*Supplied material*:

+-------+

Pathway: Biosynthesis of secondary metabolites - Clostridium sp. BNL1100 (part 2 of 2)
KEGG pathway clb01110
Organism: Clostridium sp. BNL1100 (Prokaryotes > Bacteria > Clostridia > Clostridium)

[Further reactions]
cis-Aconitate <=> Isocitrate. Isocitrate <=> cis-Aconitate + H2O (R01900, EC 4.2.1.3). Catalysed by aconitate hydratase: Clo1100_2582.
dTDP-glucose <=> dTDP-4-oxo-6-deoxy-D-glucose. dTDP-glucose <=> dTDP-4-oxo-6-deoxy-D-glucose + H2O (R06513, EC 4.2.1.46). Catalysed by dTDP-glucose 4,6-dehydratase: Clo1100_3007.
L-Arogenate <=> L-Phenylalanine. L-Arogenate <=> L-Phenylalanine + H2O + CO2 (R00691, EC 4.2.1.51). Catalysed by prephenate dehydratase: Clo1100_0073.
trans,trans-Farnesyl diphosphate <=> di-trans,poly-cis-Undecaprenyl diphosphate. trans,trans-Farnesyl diphosphate + 8 Isopentenyl diphosphate <=> di-trans,poly-cis-Undecaprenyl diphosphate + 8 Diphosphate (R06447, EC 2.5.1.31). Catalysed by undecaprenyl diphosphate synthase: Clo1100_1445.
Acyl-carrier protein + Malonyl-CoA <=> Malonyl-[acyl-carrier protein]. Malonyl-CoA + Acyl-carrier protein <=> CoA + Malonyl-[acyl-carrier protein] (R01626, EC 2.3.1.39). Catalysed by [acyl-carrier-protein] S-malonyltransferase: Clo1100_0475, Clo1100_0478, Clo1100_0886, Clo1100_0893, Clo1100_1762, Clo1100_2779, Clo1100_2931.
Acetate <=> Acetyl-CoA. ATP + Acetate + CoA <=> AMP + Diphosphate + Acetyl-CoA (R00235, EC 6.2.1.1). Catalysed by acetyl-CoA synthetase: Clo1100_1244, Clo1100_1491.
cis-beta-D-Glucosyl-2-hydroxycinnamate <=> cis-2-Hydroxycinnamate. cis-beta-D-Glucosyl-2-hydroxycinnamate + H2O <=> cis-2-Hydroxycinnamate + D-Glucose (R04998, EC 3.2.1.21). Catalysed by beta-glucosidase: Clo1100_0214, Clo1100_0765, Clo1100_2937, Clo1100_4009; beta-glucosidase: Clo1100_0402.
Malonyl-CoA <=> Dodecanoyl-[acyl-carrier protein]. Malonyl-CoA + Acetyl-CoA <=> Dodecanoyl-[acyl-carrier protein] (R11671). Catalysed by 3-oxoacyl-[acyl-carrier protein] reductase: Clo1100_1763, Clo1100_2491, Clo1100_2930; [acyl-carrier-protein] S-malonyltransferase: Clo1100_0475, Clo1100_0478, Clo1100_0886, Clo1100_0893, Clo1100_1762, Clo1100_2779, Clo1100_2931.
L-Aspartate <=> Oxaloacetate. L-Aspartate + 2-Oxoglutarate <=> Oxaloacetate + L-Glutamate (R00355, EC 2.6.1.1). Catalysed by aspartate aminotransferase: Clo1100_2310.
Phosphoenolpyruvate + Glycerone <=> Pyruvate + Glycerone phosphate (R01012, EC 2.7.1.121). Catalysed by phosphoenolpyruvate---glycerone phosphotransferase subunit DhaK: Clo1100_1938.
Glycerone phosphate <=> sn-Glycerol 1-phosphate. sn-Glycerol 1-phosphate + NAD+ <=> Glycerone phosphate + NADH + H+ (R05679, EC 1.1.1.261). Catalysed by glycerol-1-phosphate dehydrogenase [NAD(P)+]: Clo1100_0725.
2,3-Bis-(O-geranylgeranyl)-sn-glycerol 1-phosphate <=> 2,3-Bis-(O-phytanyl)-sn-glycerol 1-phosphate. 2,3-Bis-(O-phytanyl)-sn-glycerol 1-phosphate + 8 NAD+ <=> 2,3-Bis-(O-geranylgeranyl)-sn-glycerol 1-phosphate + 8 NADH + 8 H+ (R10325, EC 1.3.1.101). Catalysed by digeranylgeranylglycerophospholipid reductase: Clo1100_3094, Clo1100_3095.
2,3-Bis-(O-geranylgeranyl)-sn-glycerol 1-phosphate <=> 2,3-Bis-(O-phytanyl)-sn-glycerol 1-phosphate. 2,3-Bis-(O-phytanyl)-sn-glycerol 1-phosphate + 8 NADP+ <=> 2,3-Bis-(O-geranylgeranyl)-sn-glycerol 1-phosphate + 8 NADPH + 8 H+ (R10326, EC 1.3.1.101). Catalysed by digeranylgeranylglycerophospholipid reductase: Clo1100_3094, Clo1100_3095.
2,3-Bis-(O-geranylgeranyl)-sn-glycerol 1-phosphate <=> 2,3-Bis-(O-phytanyl)-sn-glycerol 1-phosphate. 2,3-Bis-(O-phytanyl)-sn-glycerol 1-phosphate + Acceptor <=> 2,3-Bis-(O-geranylgeranyl)-sn-glycerol 1-phosphate + Reduced acceptor (R10331, EC 1.3.7.11). Catalysed by digeranylgeranylglycerophospholipid reductase: Clo1100_3094, Clo1100_3095.
Glycerone phosphate <=> sn-Glycerol 1-phosphate. sn-Glycerol 1-phosphate + NADP+ <=> Glycerone phosphate + NADPH + H+ (R05680, EC 1.1.1.261). Catalysed by glycerol-1-phosphate dehydrogenase [NAD(P)+]: Clo1100_0725.
Pyruvate <=> Phosphoenolpyruvate. ATP + Pyruvate <=> ADP + Phosphoenolpyruvate (R00200, EC 2.7.1.40). Catalysed by pyruvate kinase: Clo1100_0638.
Pyruvate <=> Acetyl-CoA. 2 Reduced ferredoxin + Acetyl-CoA + CO2 + 2 H+ <=> 2 Oxidized ferredoxin + Pyruvate + CoA (R01196, EC 1.2.7.1, 1.2.7.11). Catalysed by pyruvate ferredoxin oxidoreductase alpha subunit: Clo1100_4034; pyruvate ferredoxin oxidoreductase beta subunit: Clo1100_4033; pyruvate ferredoxin oxidoreductase delta subunit: Clo1100_4035; pyruvate ferredoxin oxidoreductase gamma subunit: Clo1100_4036; 2-oxoglutarate/2-oxoacid ferredoxin oxidoreductase subunit alpha: Clo1100_1589; 2-oxoglutarate/2-oxoacid ferredoxin oxidoreductase subunit beta: Clo1100_1590; pyruvate-ferredoxin/flavodoxin oxidoreductase: Clo1100_0018, Clo1100_2895.
Oxaloacetate <=> Phosphoenolpyruvate. GTP + Oxaloacetate <=> GDP + Phosphoenolpyruvate + CO2 (R00431, EC 4.1.1.32). Catalysed by phosphoenolpyruvate carboxykinase (GTP): Clo1100_0221.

+-------+

*Aim of the task*: Only one span is wanted. It runs from the first line of the listing through the line with "[Further reactions]", and each line must match exactly.

*Problem solution*:
Pathway: Biosynthesis of secondary metabolites - Clostridium sp. BNL1100 (part 2 of 2)
KEGG pathway clb01110
Organism: Clostridium sp. BNL1100 (Prokaryotes > Bacteria > Clostridia > Clostridium)

[Further reactions]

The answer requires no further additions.